К вышеупомянутым обобщениям можно добавить и национальные черты, присущие всем этим женщинам. Как известно, широта и долгота местопребывания нации значения не имеют, важна высота над уровнем моря: чем выше страна, тем менее общителен и доверчив, тем более подозрителен и замкнут ее народ. Впрочем, женщины все, как одна, не желали сравнений – каждая боялась, что сравнение окажется не в ее пользу, – и единодушно не любили ответственности из страха потерять свободу. Менее вспыльчивые, нежели испанки, они были способны на большую преданность, самопожертвование, стойкость и выдержку. Каждая непредвзято считала себя центром вселенной и потому находила чужую гордыню невыносимой. Их объединяло страстное нетерпение в достижении результата и столь сильная нелюбовь к технике, что поломка автобуса, в котором они ехали, даже в глуши, доставляла им огромную радость, потому что подтверждала справедливость их ненависти к машинерии.
Эти женщины обладали невероятным талантом с ходу оценить человека с объективностью бихевиориста, интуицией юнгианца и уверенностью ученого-логиста, выше всего ставя тех, в ком не было позы и наигранности. Ум их был острее крестьянского мачете и цепче колючек кактуса, что компенсировало их неприязнь к труду и позволяло в разбитом ими лагере приятно проводить время.

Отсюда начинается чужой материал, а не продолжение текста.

Coenzyme F420 biosynthesis in Georgenia yuyongxinii

Class: Cofactor biosynthesis. Proteins placed by automatic annotation (unreviewed entries).

Member: phosphoenolpyruvate guanylyltransferase (EC 2.7.7.105). Genes: cofC (FJ693_13410, A0A552WPK0)
  phosphoenolpyruvate + GTP + H(+) = enolpyruvoyl-2-diphospho-5'-guanosine + diphosphate [RHEA:30519]
Coenzyme F420 biosynthesis in Halococcus saccharolyticus DSM 5350

Class: Cofactor biosynthesis. Proteins placed by automatic annotation (unreviewed entries).

Member: 2-phospho-L-lactate guanylyltransferase (EC 2.7.7.68). Genes: cofC (C449_14597, M0MBU3), cofC (C449_03286, M0MLU4)
  (2S)-2-phospholactate + GTP + H(+) = (2S)-lactyl-2-diphospho-5'-guanosine + diphosphate [RHEA:63424]
Member: 2-phospho-L-lactate transferase (EC 2.7.8.28). Genes: cofD (C449_05472, M0MN12)
  (2S)-lactyl-2-diphospho-5'-guanosine + 7,8-didemethyl-8-hydroxy-5-deazariboflavin = oxidized coenzyme F420-0 + GMP + H(+) [RHEA:63444]
Organism: Halapricum salinum. Proteins placed by automatic annotation (unreviewed entries).

Member: coenzyme F420-1:gamma-L-glutamate ligase (EC 6.3.2.34); coenzyme F420-0:L-glutamate ligase (EC 6.3.2.31). Genes: cofE (DV733_10445, A0A4D6HDJ3)
  oxidized coenzyme F420-1 + GTP + L-glutamate = oxidized coenzyme F420-2 + GDP + phosphate + H(+) [RHEA:30523]
  oxidized coenzyme F420-0 + GTP + L-glutamate = oxidized coenzyme F420-1 + GDP + phosphate + H(+) [RHEA:30555]
Member: 2-phospho-L-lactate guanylyltransferase (EC 2.7.7.68). Genes: cofC (DV733_02240, A0A4D6HA75)
  (2S)-2-phospholactate + GTP + H(+) = (2S)-lactyl-2-diphospho-5'-guanosine + diphosphate [RHEA:63424]
Member: 2-phospho-L-lactate transferase (EC 2.7.8.28). Genes: cofD (DV733_11815, A0A4D6HCR6)
  (2S)-lactyl-2-diphospho-5'-guanosine + 7,8-didemethyl-8-hydroxy-5-deazariboflavin = oxidized coenzyme F420-0 + GMP + H(+) [RHEA:63444]

Pathway: coenzyme F420 biosynthesis (cofactor biosynthesis) in Halapricum salinum.
## Guanine ribonucleotide biosynthesis, IMP => GDP,GTP (module M00050, complete in this genome)
Step 1: IMP => Xanthosine 5'-phosphate. IMP + NAD+ + H2O <=> Xanthosine 5'-phosphate + NADH + H+ (R01130, EC 1.1.1.205). Catalysed by IMP dehydrogenase: guaB (DAAJ005_04560).
Step 2: Xanthosine 5'-phosphate => GMP. ATP + Xanthosine 5'-phosphate + Ammonia <=> AMP + Diphosphate + GMP (R01230, EC 6.3.5.2). Catalysed by GMP synthase (glutamine-hydrolysing): guaA (DAAJ005_11180). Alternatively: ATP + Xanthosine 5'-phosphate + L-Glutamine + H2O <=> AMP + Diphosphate + GMP + L-Glutamate (R01231, EC 6.3.5.2). Catalysed by GMP synthase (glutamine-hydrolysing): guaA.
Step 3: GMP <=> GDP. ATP + GMP <=> ADP + GDP (R00332, EC 2.7.4.8). Catalysed by guanylate kinase: DAAJ005_09995.
Step 4: GDP <=> GTP. ATP + GDP <=> ADP + GTP (R00330, EC 2.7.4.6). Catalysed by nucleoside-diphosphate kinase: DAAJ005_13315.

## Adenine ribonucleotide biosynthesis, IMP => ADP,ATP (module M00049, complete in this genome)
Step 1: IMP => N6-(1,2-Dicarboxyethyl)-AMP. GTP + IMP + L-Aspartate <=> GDP + Orthophosphate + N6-(1,2-Dicarboxyethyl)-AMP (R01135, EC 6.3.4.4). Catalysed by adenylosuccinate synthase: DAAJ005_17775.
Step 2: N6-(1,2-Dicarboxyethyl)-AMP => AMP. N6-(1,2-Dicarboxyethyl)-AMP <=> Fumarate + AMP (R01083, EC 4.3.2.2). Catalysed by adenylosuccinate lyase: DAAJ005_08550.
Step 3: AMP <=> ADP. ATP + AMP <=> 2 ADP (R00127, EC 2.7.4.3). Catalysed by adenylate kinase: DAAJ005_10865.
Step 4: ADP <=> ATP. ATP + NDP <=> ADP + Nucleoside triphosphate (R00331, EC 2.7.4.6). Catalysed by nucleoside-diphosphate kinase: DAAJ005_13315.

## Deoxyribonucleotide biosynthesis, ADP/GDP/CDP/UDP => dATP/dGTP/dCTP/dUTP (module M00053, complete in this genome)
Step 1: ADP => dADP. dADP + Thioredoxin disulfide + H2O <=> Thioredoxin + ADP (R02017, EC 1.17.4.1). Catalysed by ribonucleoside-diphosphate reductase alpha chain: DAAJ005_17015, nrdE (DAAJ005_01285); ribonucleoside-diphosphate reductase beta chain: DAAJ005_01280.
Step 2: dADP <=> dATP. ATP + dADP <=> ADP + dATP (R01137, EC 2.7.4.6). Catalysed by nucleoside-diphosphate kinase: DAAJ005_13315.
Step 3: New starting compound: GDP => dGDP. dGDP + Thioredoxin disulfide + H2O <=> GDP + Thioredoxin (R02019, EC 1.17.4.1). Catalysed by ribonucleoside-diphosphate reductase alpha chain: DAAJ005_17015, nrdE; ribonucleoside-diphosphate reductase beta chain: DAAJ005_01280.
Step 4: dGDP <=> dGTP. ATP + dGDP <=> ADP + dGTP (R01857, EC 2.7.4.6). Catalysed by nucleoside-diphosphate kinase: DAAJ005_13315.
Step 5: New starting compound: CDP => dCDP. dCDP + Thioredoxin disulfide + H2O <=> Thioredoxin + CDP (R02024, EC 1.17.4.1). Catalysed by ribonucleoside-diphosphate reductase alpha chain: DAAJ005_17015, nrdE; ribonucleoside-diphosphate reductase beta chain: DAAJ005_01280.
Step 6: dCDP => dCTP. ATP + dCDP <=> ADP + dCTP (R02326, EC 2.7.4.6). Catalysed by nucleoside-diphosphate kinase: DAAJ005_13315.
Step 7: New starting compound: UDP => dUDP. dUDP + Thioredoxin disulfide + H2O <=> Thioredoxin + UDP (R02018, EC 1.17.4.1). Catalysed by ribonucleoside-diphosphate reductase alpha chain: DAAJ005_17015, nrdE; ribonucleoside-diphosphate reductase beta chain: DAAJ005_01280.
Step 8: dUDP => dUTP. ATP + dUDP <=> ADP + dUTP (R02331, EC 2.7.4.6). Catalysed by nucleoside-diphosphate kinase: DAAJ005_13315.

## Guanine ribonucleotide degradation, GMP => Urate (module M00959, complete in this genome)
Step 1: GMP => Guanosine. GMP + H2O <=> Guanosine + Orthophosphate (R01227, EC 3.1.3.5). Catalysed by 5'-nucleotidase: DAAJ005_12840; 5'/3'-nucleotidase: surE; 5'-nucleotidase / UDP-sugar diphosphatase: DAAJ005_14795.
Step 2: Guanosine <=> Guanine. Guanosine + Orthophosphate <=> Guanine + alpha-D-Ribose 1-phosphate (R02147, EC 2.4.2.1). Catalysed by purine-nucleoside phosphorylase: deoD; purine-nucleoside/S-methyl-5'-thioadenosine phosphorylase / adenosine deaminase: pgeF.
Step 3: Guanine => Xanthine. Guanine + H2O <=> Xanthine + Ammonia (R01676, EC 3.5.4.3). Catalysed by guanine deaminase: guaD (DAAJ005_00700).
Step 4: Xanthine => Urate. Reaction R02103 (DAAJ005_13520, DAAJ005_13525, DAAJ005_00715, xdhB, DAAJ005_13530), as in step 7 of module M00958.

## Purine degradation, xanthine => urea (module M00546, partly present)
Step 1: Xanthine => Urate. Reaction R02103 (DAAJ005_13520, DAAJ005_13525, DAAJ005_00715, xdhB, DAAJ005_13530), as in step 7 of module M00958.
Step 2: Urate => 5-Hydroxyisourate. Urate + Oxygen + H2O <=> 5-Hydroxyisourate + Hydrogen peroxide (R02106, EC 1.7.3.3). Catalysed by urate oxidase: pucL (DAAJ005_13635).
Step 3: 5-Hydroxyisourate => 5-Hydroxy-2-oxo-4-ureido-2,5-dihydro-1H-imidazole-5-carboxylate. 5-Hydroxyisourate + H2O <=> 5-Hydroxy-2-oxo-4-ureido-2,5-dihydro-1H-imidazole-5-carboxylate (R06601, EC 3.5.2.17). Catalysed by 5-hydroxyisourate hydrolase: uraH (DAAJ005_13640).
Step 4: 5-Hydroxy-2-oxo-4-ureido-2,5-dihydro-1H-imidazole-5-carboxylate => (S)-Allantoin. 5-Hydroxy-2-oxo-4-ureido-2,5-dihydro-1H-imidazole-5-carboxylate <=> (S)-Allantoin + CO2 (R06604, EC 4.1.1.97). Catalysed by 2-oxo-4-hydroxy-4-carboxy-5-ureidoimidazoline decarboxylase: uraD (DAAJ005_13630).
Step 5: (S)-Allantoin <=> Allantoate. (S)-Allantoin + H2O <=> Allantoate (R02425, EC 3.5.2.5). Catalysed by allantoinase: DAAJ005_17840.
Step 6: Allantoate <=> Urea. Reaction R02422. No gene of this genome is placed on this step.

Но более того – они в полной мере проявляли дар национального характера: умение дружить и быть щедрым. Подарки циркулировали по лагерю с такой скоростью, что презент мог вернуться к первоначальной дарительнице через несколько часов, побывав в руках у каждой, а клятвы в вечной дружбе давались столь часто, что утомили святых, призывавшихся в свидетели. Подобно всем соплеменникам, эти женщины владели уникальным даром к месту цитировать стихотворные строки, и поскольку они пребывали в обществе друг друга непрерывно, их речь приобрела совершенный поэтический ритм.

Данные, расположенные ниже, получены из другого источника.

A KEGG organism pathway
Organism: Corynebacterium marinum (Prokaryotes > Bacteria > Actinomycetota > Corynebacterium)

## Reactions
L-Glutamate => gamma-L-Glutamyl-L-cysteine. ATP + L-Glutamate + L-Cysteine <=> ADP + Orthophosphate + gamma-L-Glutamyl-L-cysteine (R00894, EC 6.3.2.2). Catalysed by glutamate---cysteine ligase / carboxylate-amine ligase: B840_11075, B840_02620.
5-Oxoproline => L-Glutamate. ATP + 5-Oxoproline + 2 H2O <=> ADP + Orthophosphate + L-Glutamate (R00251, EC 3.5.2.9). Catalysed by 5-oxoprolinase (ATP-hydrolysing) subunit A: B840_04675.
Glutathione => Glutathione disulfide. Hydrogen peroxide + 2 Glutathione <=> Glutathione disulfide + 2 H2O (R00274, EC 1.11.1.9). Catalysed by glutathione peroxidase: B840_10640.
Cys-Gly => Glycine + L-Cysteine. Cys-Gly + H2O <=> L-Cysteine + Glycine (R00899, EC 3.4.11.1, 3.4.11.2). Catalysed by leucyl aminopeptidase: pepA (B840_08530); aminopeptidase N: pepN (B840_09840).
R-S-Cysteinylglycine => S-Substituted L-cysteine + Glycine. R-S-Cysteinylglycine + H2O <=> S-Substituted L-cysteine + Glycine (R04951, EC 3.4.11.1, 3.4.11.2). Catalysed by leucyl aminopeptidase: pepA; aminopeptidase N: pepN.
NADP+ => NADPH. Isocitrate + NADP+ <=> 2-Oxoglutarate + CO2 + NADPH + H+ (R00267, EC 1.1.1.42). Catalysed by isocitrate dehydrogenase: icd (B840_02430).
NADP+ => NADPH. 6-Phospho-D-gluconate + NADP+ <=> D-Ribulose 5-phosphate + CO2 + NADPH + H+ (R01528, EC 1.1.1.44). Catalysed by 6-phosphogluconate dehydrogenase: yqjI (B840_06095).
NADP+ => NADPH. beta-D-Glucose 6-phosphate + NADP+ <=> D-Glucono-1,5-lactone 6-phosphate + NADPH + H+ (R02736, EC 1.1.1.363, 1.1.1.49). Catalysed by glucose-6-phosphate 1-dehydrogenase: zwf (B840_06575).

This pathway is Glutathione metabolism - Corynebacterium marinum.
KEGG pathway cmq00480
Class: Metabolism > Metabolism of other amino acids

Поначалу у женщин возникли сложности с размещением. Гостиниц как таковых не имелось, а малоприятные пансионы уже переполнились. Некоторые дамы приспособились к нищенской жизни и спали в подъездах и подворотнях, создавая угрозу здоровью прохожих, спотыкавшихся о них в темноте. Другие, из числа более предприимчивых, снимали угол у местных, устраивались прислугой, работая за стол и жилье, и семьи, бывшие беднее нищих, вдруг оказались в завидном положении – их прямо на руках носили. В конечном счете женщины устроили лагерь на окраине; Ипасуэно, совсем как столица, обзавелся собственной небольшой трущобой с лачугами из картона, кровельного железа, брошенных автомобильных каркасов, досок, горных обломков, что приносили лавины, и все это скреплялось веревочками и тряпочками. За песо с человека в день Рамон сдал женщинам в пользование свой козий луг, что приносило хороший доход, да еще женщины любили и баловали козочек, кормили сахаром и всякими лакомствами, отчего молоко и мясо сделались душистыми, сладкими и поднялись в цене на рынке. За козью своенравную, но забавную дружбу терпеливые женщины мирились с тем, что животные жуют в лачугах что ни попадя.
Менее желанным было назойливое общество мужчин, которые волчьими стаями собирались перед лагерем и до тошноты изводили намеками и похотливыми предложениями. К болтовне женщины относились с высокомерным презрением, какого она и заслуживала, но гораздо труднее было справиться с постоянными нападениями и попытками надругательства. Ситуация достигла пика, когда банда вооруженных головорезов из Клуба прибыла на джипах и, размахивая оружием, силой попыталась увезти нескольких женщин, дабы избавить себя от необходимости рыскать по селениям.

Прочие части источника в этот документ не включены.